No significant differences were observed between the subgroups (Table 2). The log-normal model showed the best fit for all subgroups after stratification by gender, epidemic period, and age group (Figure 1). Males had a slightly longer median incubation period of 4.94 (95% CI: 4.41–5.04) days compared to females with 4.63 (95% CI: 4.23–4.79) days, but this difference was not significant (p = 0.41).
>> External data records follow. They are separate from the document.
A KEGG organism pathway
Organism: Pseudomonas sp. MRSN12121 (Prokaryotes > Bacteria > other Gammaproteobacteria > Pseudomonas)

## Reaction sequence 1
1. UDP-glucose => UDP-glucuronate. UDP-glucose + H2O + 2 NAD+ <=> UDP-glucuronate + 2 NADH + 2 H+ (R00286, EC 1.1.1.22). Catalysed by UDPglucose 6-dehydrogenase: TO66_15045.
2. UDP-glucuronate <=> UDP-D-galacturonate (R01385, EC 5.1.3.6). Catalysed by UDP-glucuronate 4-epimerase: TO66_14900.

## Further reactions
* L-Galactose => L-Galactono-1,4-lactone. L-Galactose + NAD+ <=> L-Galactono-1,4-lactone + NADH + H+ (R07675, EC 1.1.1.122). Catalysed by D-threo-aldose 1-dehydrogenase: TO66_18440.
* D-Glucuronolactone <=> D-Glucarate. D-Glucuronolactone + NAD+ + 2 H2O <=> D-Glucarate + NADH + H+ (R02957, EC 1.2.1.3). Catalysed by aldehyde dehydrogenase (NAD+): TO66_13025, TO66_13295, TO66_15675.
* D-Glucarate <=> 5-Dehydro-4-deoxy-D-glucarate. D-Glucarate <=> 5-Dehydro-4-deoxy-D-glucarate + H2O (R02752, EC 4.2.1.40). Catalysed by glucarate dehydratase: gudD (TO66_20815).
* 5-Dehydro-4-deoxy-D-glucarate <=> 2,5-Dioxopentanoate. 5-Dehydro-4-deoxy-D-glucarate <=> 2,5-Dioxopentanoate + H2O + CO2 (R02279, EC 4.2.1.41). Catalysed by 5-dehydro-4-deoxyglucarate dehydratase: TO66_04555.
* 2,5-Dioxopentanoate <=> 2-Oxoglutarate. 2,5-Dioxopentanoate + NADP+ + H2O <=> 2-Oxoglutarate + NADPH + H+ (R00264, EC 1.2.1.26, 1.2.1.3). Catalysed by aldehyde dehydrogenase (NAD+): TO66_13025, TO66_13295, TO66_15675; 2,5-dioxopentanoate dehydrogenase: TO66_07030, TO66_07570.
* D-Glucarate <=> 2-Dehydro-3-deoxy-D-glucarate. D-Glucarate <=> 2-Dehydro-3-deoxy-D-glucarate + H2O (R08056, EC 4.2.1.40). Catalysed by glucarate dehydratase: gudD.
* L-Lyxonate => 2-Dehydro-3-deoxy-L-arabinonate. L-Lyxonate <=> 2-Dehydro-3-deoxy-L-arabinonate + H2O (R12761, EC 4.2.1.176). Catalysed by L-lyxonate dehydratase: TO66_07560.
* D-Galactarate <=> 5-Dehydro-4-deoxy-D-glucarate. D-Galactarate <=> 5-Dehydro-4-deoxy-D-glucarate + H2O (R05608, EC 4.2.1.42). Catalysed by galactarate dehydratase: garD (TO66_04570).

The pathway described above: Ascorbate and aldarate metabolism - Pseudomonas sp. MRSN12121
KEGG pathway psem00053
Class: Metabolism > Carbohydrate metabolism

## Modules complete in this genome
* UDP-GlcA/GalA biosynthesis, UDP-Glc => UDP-GlcA => UDP-GalA (M00999)
45. Undecaprenyl diphosphate synthase (UDCPDPS), EC 2.5.1.31
   Farnesyl diphosphate + 8 Isopentenyl diphosphate → 8 Diphosphate + Undecaprenyl diphosphate  (cytoplasm)
   Genes: HMPREF9692_RS19290

46. URFGTT, EC 2.1.1.-
   2-Octaprenyl-6-methoxy-1,4-benzoquinone + S-Adenosyl-L-methionine → 2-Octaprenyl-3-methyl-6-methoxy-1,4-benzoquinone + S-Adenosyl-L-homocysteine + H+  (cytoplasm)
   Genes: 883123.3.989_14.peg

Genes: HMPREF9692_RS24365, HMPREF9692_RS18530, HMPREF9692_RS04740, HMPREF9692_RS18535, HMPREF9692_RS04745, 883123.3.1096_5_4.peg, HMPREF9692_RS23955, HMPREF9692_RS23025, HMPREF9692_RS13405, HMPREF9692_RS01180, HMPREF9692_RS19905, HMPREF9692_RS26515, HMPREF9692_RS19415, 883123.3.1676_3.peg, HMPREF9692_RS14120, HMPREF9692_RS24335, HMPREF9692_RS24330, HMPREF9692_RS19915, HMPREF9692_RS19890, HMPREF9692_RS19900, HMPREF9692_RS19885, HMPREF9692_RS23460, HMPREF9692_RS01190, HMPREF9692_RS19290, 883123.3.989_14.peg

After stratification by epidemic period, the median incubation time for period-1 was slightly longer; [4.81 (95% CI: 4.31–4.99) days] than that for period-2 [4.44 (95% CI: 4.41–4.59) days]. The observed difference, was not significant (p = 0.77). Considering age groups, the median incubation period for the middle-aged adults was longer [4.95 (95% CI: 4.39–5.01) days] than that for other age groups [18–35 years: median 4.83 (95% CI: 4.57–4.97) days], 36–55 years: median 4.95 (CI: 4.39–5.01) days, and 55 years and above: median [4.34 (95% CI: 3.96–4.48) days]. However, we found that there was no statistical difference (p = 0.60) (Table 3).
Table 2.
Variable | Total, n (%) | Period-1, n (%) | Period-2, n (%) | p -value |
---|---|---|---|---|
Age (years) | 0.60 | |||
18–35 | 113 (39.4) | 64 (40) | 49 (38.6) | |
36–55 | 83 (28.9) | 49 (30.6) | 34 (26.8) | |
>55 | 91 (31.7) | 47 (29.4) | 44 (34.6) | |
Gender* | 0.97 | |||
Female | 140 (51.5) | 83 (51.9) | 57 (50.9) | |
Male | 132 (48.5) | 77 (48.1) | 55 (49.1) |
n (%), number and percentage, p-value: we used the Chi-square test to check for any significant differences, Period-1: 19 January−19 April 2020 and Period-2: 20 April−16 October 2020.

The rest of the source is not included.